I really enjoyed this scifi novel.
As endorsed, it lives up to being the smartest, most detailed revolutionary world building of all the scifi novels I’ve read around an alien civilisation (and I’ve read a lot of it).
More than Rocky in Project Hail Mary, more than the Pequeninos in Speaker for the Dead, more than the Runa/Ja’anata of The Sparrow, and the Gethenians in The Left Hand of Darkness.
All classic scifi novels exploring fascinating other worldly (literally) species, but none quite so intricately outlining the millenials of evolution, learning, growth, and culture.
It also brought up some real tough and big questions about humanity, morality, and what we stand for.
Is life and humanity worth living for, if you live your entire life in claustrophobic squalor; a life in a makeshift vessel where your lifetime’s work will benefit only generations after you, that you’ll never live to see?

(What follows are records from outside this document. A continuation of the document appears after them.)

Pathway: DNA replication - Pseudolactococcus paracarnosus
KEGG pathway lpaa03030
Organism: Pseudolactococcus paracarnosus (Prokaryotes > Bacteria > Bacilli > Pseudolactococcus)
Class: Genetic Information Processing > Replication and repair

[Genes]
BHS01_03640: DNA polymerase III subunit epsilon [K02342; EC 2.7.7.7]
BHS01_07595: DNA polymerase III subunit alpha [K02337; EC 2.7.7.7]
polC (BHS01_01030): PolC-type DNA polymerase III [K03763; EC 2.7.7.7]
BHS01_01740: DNA polymerase III subunit gamma/tau [K02343; EC 2.7.7.7]
BHS01_02680: DNA polymerase III subunit delta' [K02341; EC 2.7.7.7]
BHS01_06475: DNA polymerase III subunit delta [K02340; EC 2.7.7.7]
BHS01_11105: DNA polymerase III subunit beta [K02338; EC 2.7.7.7]
BHS01_03100: replicative DNA helicase [K02314; EC 5.6.2.3]
BHS01_03330: DNA primase [K02316; EC 2.7.7.101]
BHS01_10125: single-stranded DNA-binding protein [K03111]
BHS01_01880: single-stranded DNA-binding protein [K03111]
BHS01_05355: ribonuclease HII [K03470; EC 3.1.26.4]
BHS01_10860: ribonuclease HIII [K03471; EC 3.1.26.4]
BHS01_01570: DNA polymerase I [K02335; EC 2.7.7.7]
ligA (BHS01_03205): DNA ligase (NAD(+)) LigA [K01972; EC 6.5.1.2]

Is immortality – or at least a life spanning millenials – one we would seek, if you’re plucked away from the linearity of time and the natural progression of birth, life, death? If you’re awaken each time to the unknown: you could have landed on a habitable New World, or in the midst of war with an alien species.
And most of all, most difficult of all, the question of who truly “inherits” a world. Who has true claim to a planet. Is it humans, although they’ve torched the one they originally budded from, just because they seeded a new planet? Or the native inhabitants of this new planet, although they themselves bud from the seeds of these alien ancestors?
I found myself not knowing who to side with: The aliens I’ve read about through the generations in this land they call their own, or the humans I share biological makeup with.
If one day we were to evacuate our Earth today, would I also have such strong passions to continue the memories, the genes, the lineage of my kind, at the expense of yet another planet?